This Grade 5 fact and opinion worksheet has students dissect a persuasive editorial arguing for later school start times. Multiple choice items ask them to find the main claim, identify supporting facts, and flag unsupported opinions. Fill-in sentences then explore source credibility, emphasizing how peer-reviewed research strengthens arguments while emotional language and anonymous blog posts weaken an editorial's overall persuasive power.

Style:
Busy Bee
Fact and Opinion
Grade 5
★ Part A: Multiple Choice
Circle the best answer for each question.
1. An editorial argues, 'Schools must start later because tired students learn poorly.' What is the writer's main claim?
 A) Schools should start later in the morning
 B) Tired students always fail their classes
 C) Sleep is the most important thing in life
 D) Teachers dislike early morning classes
2. Which sentence in the editorial functions as a supporting FACT, not opinion?

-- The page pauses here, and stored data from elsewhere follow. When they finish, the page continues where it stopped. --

Organism: Solihabitans fulvus. Proteins placed by automatic annotation (unreviewed entries).

Member: apolipoprotein N-acyltransferase (EC 2.3.1.269). Genes: lnt (F0L68_04110, A0A5B2XRU6)
  N-terminal S-1,2-diacyl-sn-glyceryl-L-cysteinyl-[lipoprotein] + a glycerophospholipid = N-acyl-S-1,2-diacyl-sn-glyceryl-L-cysteinyl-[lipoprotein] + a 2-acyl-sn-glycero-3-phospholipid + H(+) [RHEA:48228]

Pathway: lipoprotein biosynthesis (N-acyl transfer) (protein modification) in Solihabitans fulvus.
Lipoprotein biosynthesis (N-acyl transfer) in Corynebacterium alimapuense

Class: Protein modification. Proteins placed by automatic annotation (unreviewed entries).

Member: apolipoprotein N-acyltransferase (EC 2.3.1.269). Genes: lnt (C5L39_01745, A0A3M8K7D4)
  N-terminal S-1,2-diacyl-sn-glyceryl-L-cysteinyl-[lipoprotein] + a glycerophospholipid = N-acyl-S-1,2-diacyl-sn-glyceryl-L-cysteinyl-[lipoprotein] + a 2-acyl-sn-glycero-3-phospholipid + H(+) [RHEA:48228]
Lipoprotein biosynthesis (N-acyl transfer) in Leucobacter komagatae

Class: Protein modification. Proteins placed by automatic annotation (unreviewed entries).

Member: apolipoprotein N-acyltransferase (EC 2.3.1.269). Genes: lnt (FB468_0393, A0A542Y2W4)
  N-terminal S-1,2-diacyl-sn-glyceryl-L-cysteinyl-[lipoprotein] + a glycerophospholipid = N-acyl-S-1,2-diacyl-sn-glyceryl-L-cysteinyl-[lipoprotein] + a 2-acyl-sn-glycero-3-phospholipid + H(+) [RHEA:48228]
Lipoprotein biosynthesis (N-acyl transfer) in Burkholderia puraquae

Class: Protein modification. Proteins placed by automatic annotation (unreviewed entries).

Member: apolipoprotein N-acyltransferase (EC 2.3.1.269). Genes: lnt (B7G54_30170, A0A1X1P910)
  N-terminal S-1,2-diacyl-sn-glyceryl-L-cysteinyl-[lipoprotein] + a glycerophospholipid = N-acyl-S-1,2-diacyl-sn-glyceryl-L-cysteinyl-[lipoprotein] + a 2-acyl-sn-glycero-3-phospholipid + H(+) [RHEA:48228]
Lipoprotein biosynthesis (N-acyl transfer) in Mesorhizobium waimense

Class: Protein modification. Proteins placed by automatic annotation (unreviewed entries).

Member: apolipoprotein N-acyltransferase (EC 2.3.1.269). Genes: lnt (D3227_15860, A0A3A5KZ11)
  N-terminal S-1,2-diacyl-sn-glyceryl-L-cysteinyl-[lipoprotein] + a glycerophospholipid = N-acyl-S-1,2-diacyl-sn-glyceryl-L-cysteinyl-[lipoprotein] + a 2-acyl-sn-glycero-3-phospholipid + H(+) [RHEA:48228]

 A) Mornings feel awful for everyone
 B) AAP studies show teens need 8-10 hours of sleep
 C) Late starts are clearly the best plan
 D) Every parent agrees with later start times
3. Which sentence is an UNSUPPORTED opinion the writer offers without evidence?
 A) The CDC recommends middle schools start at 8:30 a.m.
 B) Early classes cut average sleep by about 90 minutes
 C) Late starts will obviously fix every school problem
 D) Shifting bus schedules costs districts extra money
4. Which source would be MOST credible to cite in this editorial?
 A) A random blog post by an anonymous user
 B) A friend's social media comment about feeling tired
 C) A community gossip page with unsigned articles
 D) A peer-reviewed study from the American Academy of Pediatrics
★ Part B: Fill in the Blank
Write the correct answer on each line.
1) The strongest paragraph in an editorial pairs each opinion with a clearly cited fact.
2) An author who repeats words like 'obviously' or 'clearly' may be hiding weak evidence.
3) Statistics from a peer-reviewed journal are more credible than claims from an anonymous blog.
4) A reader judges an editorial's effectiveness by checking whether facts truly support the main claim.
5) Even strong writing fails when emotional language replaces verifiable evidence in critical paragraphs.